[Assigned task] Output the entries below exactly, from the first line to the line holding "Description", both included.

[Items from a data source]
━━━━━━━━

Cardiolipin Biosynthesis CL(i-13:0/i-19:0/i-13:0/i-20:0) (SMP0059319, PW060258)

Organism: Homo sapiens
Category: Disease

Description
Cardiolipin (CL) is an important component of the inner mitochondrial membrane where it constitutes about 20% of the total lipid composition. It is essential for the optimal function of numerous enzymes that are involved in mitochondrial energy metabolism. (Wikipedia) Cardiolipin biosynthesis occurs mainly in the mitochondria, but there also exists an alternative synthesis route for CDP-diacylglycerol that takes place in the endoplasmic reticulum. This second route may supplement this pathway. All membrane-localized enzymes are coloured dark green in the image. First, dihydroxyacetone phosphate (or glycerone phosphate) from glycolysis is used by the cytosolic enzyme glycerol-3-phosphate dehydrogenase [NAD(+)] to synthesize sn-glycerol 3-phosphate. Second, the mitochondrial outer membrane enzyme glycerol-3-phosphate acyltransferase esterifies an acyl-group to the sn-1 position of sn-glycerol 3-phosphate to form 1-acyl-sn-glycerol 3-phosphate (lysophosphatidic acid or LPA). Third, the enzyme 1-acyl-sn-glycerol-3-phosphate acyltransferase converts LPA into phosphatidic acid (PA or 1,2-diacyl-sn-glycerol 3-phosphate) by esterifying an acyl-group to the sn-2 position of the glycerol backbone. PA is then transferred to the inner mitochondrial membrane to continue cardiolipin synthesis. Fourth, magnesium-dependent phosphatidate cytidylyltransferase catalyzes the conversion of PA into CDP-diacylglycerol. Fifth, CDP-diacylglycerol--glycerol-3-phosphate 3-phosphatidyltransferase synthesizes phosphatidylglycerophosphate (PGP). Sixth, phosphatidylglycerophosphatase and protein-tyrosine phosphatase dephosphorylates PGP to form phosphatidylglycerol (PG). Last, cardiolipin synthase catalyzes the synthesis of cardiolipin by transferring a phosphatidyl group from a second CDP-diacylglycerol to PG. It requires a divalent metal cation cofactor. Newly synthesized cardiolipins undergo remodeling, a process carried out by the enzyme tafazzin. A mutated tafazzin gene disrupts this post-synthetic remodeling and causes Barth syndrome (BTHS), an X-linked human disease (PMID: 16973164). BTHS patients seem to lack acyl specificity and consequently, many potential cardiolipin species can exist (PMID: 16226238).

Proteins
Phosphatidate cytidylyltransferase 2 (CDS2, O95674); Cardiolipin synthase (CRLS1, Q9UJA2); CDP-diacylglycerol--glycerol-3-phosphate 3-phosphatidyltransferase, mitochondrial (PGS1, Q32NB8); Glycerol-3-phosphate acyltransferase 1, mitochondrial (GPAM, Q9HCL2); Glycerol-3-phosphate dehydrogenase [NAD(+)], cytoplasmic (GPD1, P21695); Phosphatidylglycerophosphatase and protein-tyrosine phosphatase 1 (PTPMT1, Q8WUK0); 1-acyl-sn-glycerol-3-phosphate acyltransferase epsilon (AGPAT5, Q9NUQ2)

Metabolites
CDP-DG(i-13:0/i-19:0); CDP-DG(i-13:0/i-20:0); CL(i-13:0/i-19:0/i-13:0/i-20:0); Coenzyme A; Cytidine monophosphate; Cytidine triphosphate; Dihydroxyacetone phosphate; Glycerol 3-phosphate; Hydrogen Ion; Isononadecanoyl-CoA; Isotridecanoyl-CoA; LPA(i-13:0/0:0); NAD; NADH; PA(i-13:0/i-19:0); PG(i-13:0/i-19:0); PGP(i-13:0/i-19:0); Phosphate; Pyrophosphate; Water

Steps
1. NADH + Dihydroxyacetone phosphate + Hydrogen Ion => NAD + Glycerol 3-phosphate; catalysed by Glycerol-3-phosphate dehydrogenase [NAD(+)], cytoplasmic (GPD1)
2. Isotridecanoyl-CoA + Glycerol 3-phosphate => Coenzyme A + LPA(i-13:0/0:0); catalysed by Glycerol-3-phosphate acyltransferase 1, mitochondrial (GPAM)
3. LPA(i-13:0/0:0) + Isononadecanoyl-CoA => Coenzyme A + PA(i-13:0/i-19:0); catalysed by 1-acyl-sn-glycerol-3-phosphate acyltransferase epsilon (AGPAT5)
4. Cytidine triphosphate + PA(i-13:0/i-19:0) => CDP-DG(i-13:0/i-19:0) + Pyrophosphate; catalysed by Phosphatidate cytidylyltransferase 2 (CDS2); EC 2.7.7.41
5. CDP-DG(i-13:0/i-19:0) + Glycerol 3-phosphate => PGP(i-13:0/i-19:0) + Cytidine monophosphate; catalysed by CDP-diacylglycerol--glycerol-3-phosphate 3-phosphatidyltransferase, mitochondrial (PGS1); EC 2.7.8.5
6. PGP(i-13:0/i-19:0) + Water => PG(i-13:0/i-19:0) + Phosphate; catalysed by Phosphatidylglycerophosphatase and protein-tyrosine phosphatase 1 (PTPMT1)
7. PG(i-13:0/i-19:0) + CDP-DG(i-13:0/i-20:0) => Cytidine monophosphate + CL(i-13:0/i-19:0/i-13:0/i-20:0); catalysed by Cardiolipin synthase (CRLS1)

Linked pathways
Glycolysis via Dihydroxyacetone phosphate

References
PMID 16678169, PMID 21173190, PMID 22409430, PMID 18238778, PMID 16460752, PMID 24549054, PMID 7772607, PMID 14702039, PMID 17974005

━━━━━━━━

[Your response]
Cardiolipin Biosynthesis CL(i-13:0/i-19:0/i-13:0/i-20:0) (SMP0059319, PW060258)

Organism: Homo sapiens
Category: Disease

Description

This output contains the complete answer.